In her own life, she has had to constantly work on holding herself accountable for providing accurate information as a radio host.  Discussing “Under the Radar,” she constantly must remind herself to do what should be a simple task but is easy to overlook. “One of the big things that I have to remind myself to do on air is, because as a listener I realize how annoying it is, is when you’re talking and talking and you forget to re-identify who the speaker is, and you have to keep doing that. Because a listener can come in at any point and go, ‘Well, I don’t know who that is.’” Reiterating her earlier point, she states, “Again, if you don’t know who’s speaking, you don’t know their authority on whose speaking. So that’s important.”
In creating her show, Crossley not only keeps in mind from what knowledge base people are coming from but also from what experience. While many panels around politics and culture often cycle through very visible experts, or as Crossley calls them the usual suspects, for “Under the Radar,” she works to curate a wide net of speakers and experts.

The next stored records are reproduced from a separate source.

abnormal suckling behavior
Mus musculus, Mouse Genome Informatics, Mammalian Phenotype annotations of single-gene genotypes

reduced ability or inability to exert suction by the mouth, or atypical suckling pattern

Identifier: MP:0001436
Synonyms: abnormal sucking behavior; abnormal sucking behaviour; abnormal suckling behaviour
Parent terms: is a abnormal eating behavior
Child terms with annotated genes: no swallowing reflex (4); abnormal suckling reflex (19)

Genes whose perturbation gives this phenotype (98):
- anx (anorexia): anx/anx PMID:6595305
- Araf (Araf proto-oncogene, serine/threonine kinase): Araf<tm1Mmc>/Araf<tm1Mmc> PMID:8805280; Araf<tm1Mmc>/Y PMID:8805280
- Bcl11b (B cell leukemia/lymphoma 11B): Bcl11b<tm1.2Leid>/Bcl11b<tm1.2Leid> PMID:19092943
- Bin1 (bridging integrator 1): Bin1<tm1Gcp>/Bin1<tm1Gcp> PMID:12773571
- Cask (calcium/calmodulin dependent serine protein kinase): Cask<Tg(Bnlf1)1Wln>/Y PMID:8494785
- Cdkn1c (cyclin dependent kinase inhibitor 1C): Cdkn1c<tm1Bbd>/Cdkn1c<tm1Bbd> PMID:9136926; Cdkn1c<tm1Bbd>/Cdkn1c<+> PMID:9136926
- Cfl2 (cofilin 2, muscle): Cfl2<tm1.1Itl>/Cfl2<tm1.1Itl> PMID:22343409
- Chrna7 (cholinergic receptor, nicotinic, alpha polypeptide 7): Chrna7<tm2Bay>/Chrna7<tm2Bay> PMID:10800961
- Chrng (cholinergic receptor, nicotinic, gamma polypeptide): Chrng<tm1Mtak>/Chrng<tm1Mtak> PMID:12101101
- Copb2 (COPI coat complex subunit beta 2): Copb2<em1Rstot>/Copb2<em2Rstot> PMID:29036432
- Cpeb4 (cytoplasmic polyadenylation element binding protein 4): Cpeb4<tm1a(EUCOMM)Wtsi>/Cpeb4<tm1a(EUCOMM)Wtsi> PMID:27381259
- Crlf1 (cytokine receptor-like factor 1): Crlf1<tm1Wsa>/Crlf1<tm1Wsa> PMID:10359701
- Cys1 (cystin 1): Cys1<cpk>/Cys1<cpk> PMID:4032601
- Dach1 (dachshund family transcription factor 1): Dach1<tm1Mrd>/Dach1<tm1Mrd> PMID:11238885
- Dcc (DCC netrin 1 receptor): Dcc<tm1Wbg>/Dcc<tm1Wbg> PMID:9126737
- Del(7Ube3a-Snrpn)1Alb: Del(7Ube3a-Snrpn)1Alb/+ PMID:10400982
- Dgat2 (diacylglycerol O-acyltransferase 2): Dgat2<tm1Far>/Dgat2<tm1Far> PMID:14668353
- Dhcr7 (7-dehydrocholesterol reductase): Dhcr7<tm1Fdp>/Dhcr7<tm1Fdp> PMID:11230174
- Dlx2 (distal-less homeobox 2): Dlx2<tm1Jlr>/Dlx2<tm1Jlr> PMID:7590232; Dlx2<tm1Fsh>/Dlx2<tm1Fsh> PMID:12902388
- Dlx5 (distal-less homeobox 5): Dlx5<tm1Levi>/Dlx5<tm1Levi> PMID:10433909
- Dnm1 (dynamin 1): Dnm1<tm1Pdc>/Dnm1<tm1Pdc> PMID:17463283
- Dpp9 (dipeptidylpeptidase 9): Dpp9<tm1.1Npa>/Dpp9<tm1.1Npa> PMID:28887018
- Ehmt1 (euchromatic histone methyltransferase 1): Ehmt1<tm1Bzhu>/Ehmt1<tm1Bzhu> PMID:25637356
- Eif2s1 (eukaryotic translation initiation factor 2, subunit 1 alpha): Eif2s1<tm1Rjk>/Eif2s1<tm1Rjk> PMID:11430820
- Elp1 (elongator complex protein 1): Elp1<tm1.2Id>/Elp1<tm1.2Id> PMID:22922231; Elp1<tm1.1Id>/Elp1<tm1.2Id> PMID:22922231
- En1 (engrailed 1): En1<tm1Alj>/En1<tm1Alj> PMID:7925010
- Fgf9 (fibroblast growth factor 9): Fgf9<tm1Zgwg>/Fgf9<tm1Zgwg> PMID:28169396
- Fkbp8 (FK506 binding protein 8): Fkbp8<tm1Kei>/Fkbp8<tm1Kei> PMID:18459960
- Foxf2 (forkhead box F2): Foxf2<tm1Miu>/Foxf2<tm1Miu> PMID:12812790
- Fus (fused in sarcoma): Fus<Gt(U3NeoSV1)HO14Ggh>/Fus<Gt(U3NeoSV1)HO14Ggh> PMID:10655065
- Fyn (Fyn proto-oncogene, Src family tyrosine kinase): Fyn<tm1Yik>/Fyn<tm1Yik> PMID:8264796
- Gad1 (glutamate decarboxylase 1): Gad1<tm1Mrc>/Gad1<tm1Mrc> PMID:9326630
- Gja1 (gap junction protein, alpha 1): Gja1<tm1Kdr>/Gja1<tm1Kdr> PMID:9109444
- Gk (glycerol kinase): Gk<tm1Wjc>/Y PMID:16105550
- Gnal (guanine nucleotide binding protein, alpha stimulating, olfactory type): Gnal<tm1Rax>/Gnal<tm1Rax> PMID:9459443
- Gnas (GNAS complex locus): Gnas<tm1Kel>/Gnas<+> PMID:15273686
- Gnasas1 (GNAS antisense RNA 1): Gnasas1<tm1Jop>/Gnasas1<+> PMID:16462745
- Gnb1 (guanine nucleotide binding protein (G protein), beta 1): Gnb1<Gt(prvSStrap)4B8Yiw>/Gnb1<Gt(prvSStrap)4B8Yiw> PMID:20186915
- Gphn (gephyrin): Gphn<tm1Jrs>/Gphn<tm1Jrs> PMID:9812897
- Grid2 (glutamate receptor, ionotropic, delta 2): Grid2<Lc>/Grid2<Lc> PMID:9065501
- Grin1 (glutamate receptor, ionotropic, NMDA1 (zeta 1)): Grin1<tm1Stl>/Grin1<tm1Stl> PMID:8313466; Grin1<tm1Nak>/Grin1<tm1Nak> PMID:8713451
- Grin2b (glutamate receptor, ionotropic, NMDA2B (epsilon 2)): Grin2b<tm1.1(Grin2a)Bjha>/Grin2b<tm1.1(Grin2a)Bjha> PMID:22153375
- Gsc (goosecoid homeobox): Gsc<tm1Bhr>/Gsc<tm1Bhr> PMID:7555726
- Gtf2a1 (general transcription factor II A, 1): Gtf2a1<tm1.1Jjdh>/Gtf2a1<tm1.1Jjdh> PMID:24176642
- Hand2 (heart and neural crest derivatives expressed 2): Hand2<tm1Cse>/Hand2<tm1Dsr> PMID:17531968; Hand2<tm1Majh>/Hand2<tm1Majh> PMID:18501887
- Hap1 (huntingtin-associated protein 1): Hap1<tm1Id>/Hap1<tm1Id> PMID:15496430; Hap1<tm1Id>/Hap1<tm2Id> PMID:15496430; Hap1<tm2Id>/Hap1<tm2Id> PMID:15496430
- Helt (helt bHLH transcription factor): Helt<tm1Wrst>/Helt<tm1Wrst> PMID:16968817
- Hoxa2 (homeobox A2): Hoxa2<tm1Ipc>/Hoxa2<tm1Ipc> PMID:7903601; Hoxa2<tm1Mrc>/Hoxa2<tm1Mrc> PMID:10529419
- Hsd11b2 (hydroxysteroid 11-beta dehydrogenase 2): Hsd11b2<tm1Yko>/Hsd11b2<tm1Yko> PMID:10074485
- Ilf3 (interleukin enhancer binding factor 3): Ilf3<tm1Pnk>/Ilf3<tm1Pnk> PMID:15746098
- Jak1 (Janus kinase 1): Jak1<tm1Rds>/Jak1<tm1Rds> PMID:9590172
- Kcnj2 (potassium inwardly-rectifying channel, subfamily J, member 2): Kcnj2<tm1Swz>/Kcnj2<tm1Swz> PMID:10904001
- Kif2a (kinesin family member 2A): Kif2a<tm1Noh>/Kif2a<tm1Noh> PMID:12887924
- Klf4 (Kruppel-like transcription factor 4 (gut)): Klf4<tm1Efu>/Klf4<tm1Efu> PMID:10431239
- Lgr5 (leucine rich repeat containing G protein coupled receptor 5): Lgr5<tm1Ah>/Lgr5<tm1Ah> PMID:15509778; Lgr5<tm1Ah>/Lgr5<tm1Ah> PMID:17934449
- Lmna (lamin A): Lmna<Gt(S7-1F1)Sor>/Lmna<Gt(S7-1F1)Sor> PMID:21818413
- Lmx1b (LIM homeobox transcription factor 1 beta): Lmx1b<tm1Rjo>/Lmx1b<tm1Rjo> PMID:9590288
- Lox (lysyl oxidase): Lox<tm1Soin>/Lox<tm1Soin> PMID:12417550
- Lpar1 (lysophosphatidic acid receptor 1): Lpar1<tm1Jch>/Lpar1<tm1Jch> PMID:11087877
- Magel2 (MAGE family member L2): Magel2<tm1.1Mus>/Magel2<+> PMID:20876615
- Marcks (myristoylated alanine rich protein kinase C substrate): Marcks<tm1Pjb>/Marcks<tm1Pjb> PMID:7862670
- Mirc36: Mirc36<tm1.1Jcav>/Mirc36<+> PMID:25124681
- Mmut (methylmalonyl-Coenzyme A mutase): Mmut<tm1Pai>/Mmut<tm1Pai> PMID:14555645
- Mn1 (Mn1 proto-oncogene, transcriptional regulator): Mn1<tm1Ecz>/Mn1<tm1Ecz> PMID:15870292
- Myh10 (myosin, heavy polypeptide 10, non-muscle): Myh10<tm2Rsad>/Myh10<tm2Rsad> PMID:9356462
- Neb (nebulin): Neb<tm1(cre)Chen>/Neb<tm1(cre)Chen> PMID:16769824
- Neurog1 (neurogenin 1): Neurog1<tm1And>/Neurog1<tm1And> PMID:9539122
- Neurog2 (neurogenin 2): Neurog2<tm1Fgu>/Neurog2<tm1Fgu> PMID:9539123
- Nr4a2 (nuclear receptor subfamily 4, group A, member 2): Nr4a2<tm1Omc>/Nr4a2<tm1Omc> PMID:10506516; Nr4a2<tm1Tpe>/Nr4a2<tm1Tpe> PMID:9092472
- Ntf3 (neurotrophin 3): Ntf3<tm1Tojo>/Ntf3<tm1Tojo> PMID:7712171
- Pex11b (peroxisomal biogenesis factor 11 beta): Pex11b<tm1Sjg>/Pex11b<tm1Sjg> PMID:12024045
- Phf21a (PHD finger protein 21A): Phf21a<tm1Tba>/Phf21a<tm1Tba> PMID:16684532
- Pou2f2 (POU domain, class 2, transcription factor 2): Pou2f2<tm1Bal>/Pou2f2<tm1Bal> PMID:8096198
- Ppme1 (protein phosphatase methylesterase 1): Ppme1<tm1Crv>/Ppme1<tm1Crv> PMID:18596935
- Ppp1r15b (protein phosphatase 1, regulatory subunit 15B): Ppp1r15b<tm1Dron>/Ppp1r15b<tm1Dron> PMID:19181853
- Proc (protein C): Proc<tm1Fjc>/Proc<tm1Fjc> PMID:9788960
- Prox1 (prospero homeobox 1): Prox1<tm1Gco>/Prox1<+> PMID:16170315
- Reg2 (regenerating islet-derived 2): Reg2<tm1Lchr>/Reg2<tm1Lchr> PMID:18678917
- Rln1 (relaxin 1): Rln1<tm1Wint>/Rln1<tm1Wint> PMID:9886856
- Sall1 (spalt like transcription factor 1): Sall1<tm1Ryn>/Sall1<tm1Ryn> PMID:11688560; Sall1<tm2Ryn>/Sall1<tm2Ryn> PMID:11688560
- Sall3 (spalt like transcription factor 3): Sall3<tm1Apm>/Sall3<tm1Apm> PMID:15282310
- Sec23b (SEC23 homolog B, COPII coat complex component): Sec23b<Gt(AD0407)Wtsi>/Sec23b<Gt(AD0407)Wtsi> PMID:22745161
- Slc27a4 (solute carrier family 27 (fatty acid transporter), member 4): Slc27a4<tm1Wsr>/Slc27a4<tm1Wsr> PMID:12821645; Slc27a4<tm1.1Wsr>/Slc27a4<tm1.1Wsr> PMID:12821645
- Slc6a9 (solute carrier family 6 (neurotransmitter transporter, glycine), member 9): Slc6a9<tm1Betz>/Slc6a9<tm1Betz> PMID:14622582
- Snrpn (small nuclear ribonucleoprotein N): Snrpn<tm2Cbr>/Snrpn<+> PMID:9590284
- Spag17 (sperm associated antigen 17): Spag17<tm1d(KOMP)Wtsi>/Spag17<tm1d(KOMP)Wtsi> PMID:23418344
- Strada (STE20-related kinase adaptor alpha): Strada<em1Pbcr>/Strada<em1Pbcr> PMID:32457579
- Syngap1 (synaptic Ras GTPase activating protein 1 homolog (rat)): Syngap1<tm1Rlh>/Syngap1<tm1Rlh> PMID:12598599
- Syt1 (synaptotagmin I): Syt1<tm1Sud>/Syt1<tm1Sud> PMID:7954835
- Tasp1 (taspase, threonine aspartase 1): Tasp1<tm1.1Jjdh>/Tasp1<tm1.1Jjdh> PMID:16951254
- Tgfb3 (transforming growth factor, beta 3): Tgfb3<tm1Jhg>/Tgfb3<tm1Jhg> PMID:7493022; Tgfb3<tm2(Tgfb1)Vk>/Tgfb3<tm2(Tgfb1)Vk> PMID:17967447
- Tgm1 (transglutaminase 1, K polypeptide): Tgm1<tm1Kfyn>/Tgm1<tm1Kfyn> PMID:9448282
- Tor1a (torsin family 1, member A (torsin A)): Tor1a<tm1Wtd>/Tor1a<tm1Wtd> PMID:16364897; Tor1a<tm2Wtd>/Tor1a<tm2Wtd> PMID:16364897
- Ubr3 (ubiquitin protein ligase E3 component n-recognin 3): Ubr3<tm1Ytkw>/Ubr3<tm1Ytkw> PMID:17462990
- Ugt1a2 (UDP glucuronosyltransferase 1 family, polypeptide A2): Ugt1<tm1.1Afmu>/Ugt1<tm1.1Afmu> PMID:22094718
- Zdhhc16 (zinc finger, DHHC domain containing 16): Zdhhc16<tm1Goff>/Zdhhc16<tm1Goff> PMID:26644582
- Zeb1 (zinc finger E-box binding homeobox 1): Zeb1<Tw>/Zeb1<Tw> PMID:13539273
- Zic1 (zinc finger protein of the cerebellum 1): Zic1<tm1Jaru>/Zic1<tm1Jaru> PMID:9412507

Further genes annotated to more specific terms (16):
- Pts (6-pyruvoyl-tetrahydropterin synthase)
- Cntfr (ciliary neurotrophic factor receptor)
- Ntrk2 (neurotrophic tyrosine kinase, receptor, type 2)
- Abca12 (ATP-binding cassette, sub-family A member 12)
- Dync1h1 (dynein cytoplasmic 1 heavy chain 1)
- Rnd3 (Rho family GTPase 3)
- Clcf1 (cardiotrophin-like cytokine factor 1)
- Inhba (inhibin beta-A)
- Adnp (activity-dependent neuroprotective protein)
- Shank3 (SH3 and multiple ankyrin repeat domains 3)
- Nr2f1 (nuclear receptor subfamily 2, group F, member 1)
- Pou4f1 (POU domain, class 4, transcription factor 1)
- Kcnj13 (potassium inwardly-rectifying channel, subfamily J, member 13)
- Igf2r (insulin-like growth factor 2 receptor)
- Cdk5 (cyclin dependent kinase 5)
- Mapk6 (mitogen-activated protein kinase 6)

“It doesn’t make sense to use the same four people. That’s just lazy. So we’re not going to do that. So right away a couple of things happened. Right away, you get more women, persons of color because they aren’t part of the usual five. And I want to be clear, there’s nothing wrong with the usual suspects! They’re great! They’re just overused, and you can use someone else. What sometimes is even equally frustrating because the usual suspects have tried to tell people to use other people, saying ‘hey, have you tried my colleague’ and gotten ‘no. we want you.’ But that’s not my thing.”
Crossley smiles, remembering one anecdote in the process of requesting speakers. “I laugh because I had an interesting conversation with a guy who called in. We had been trying to reach out to a woman who was head of this thing, she was going to get back to us and the next thing we know he’s calling back saying, ‘Oh, she told me what you were talking about and she said, you know, that I was probably the best person to do it.’ So my producer said to me, ‘What should I do?’ and I said ‘Call him back and tell him, no, thank you, I knew who I asked for.’ And he was highly offended. Then he thought he was doing himself a favor of listing where he had been interviewed many times, so I wrote back, ‘This is exactly why I was not interested in having you. You’re not following me.’”
This acknowledgment of those overlooked by the mainstream has benefitted Crossley and her work, setting her and her show apart from the abundance of content. “It is very intentional. That’s the word you’ll hear around conversations of inclusion and diversity, and that is why I am very professionally intentional about this. That doesn’t mean I don’t have all kind of folks on, but when you focus on who you haven’t been hearing from it really opens up your world. It certainly has opened up my world.”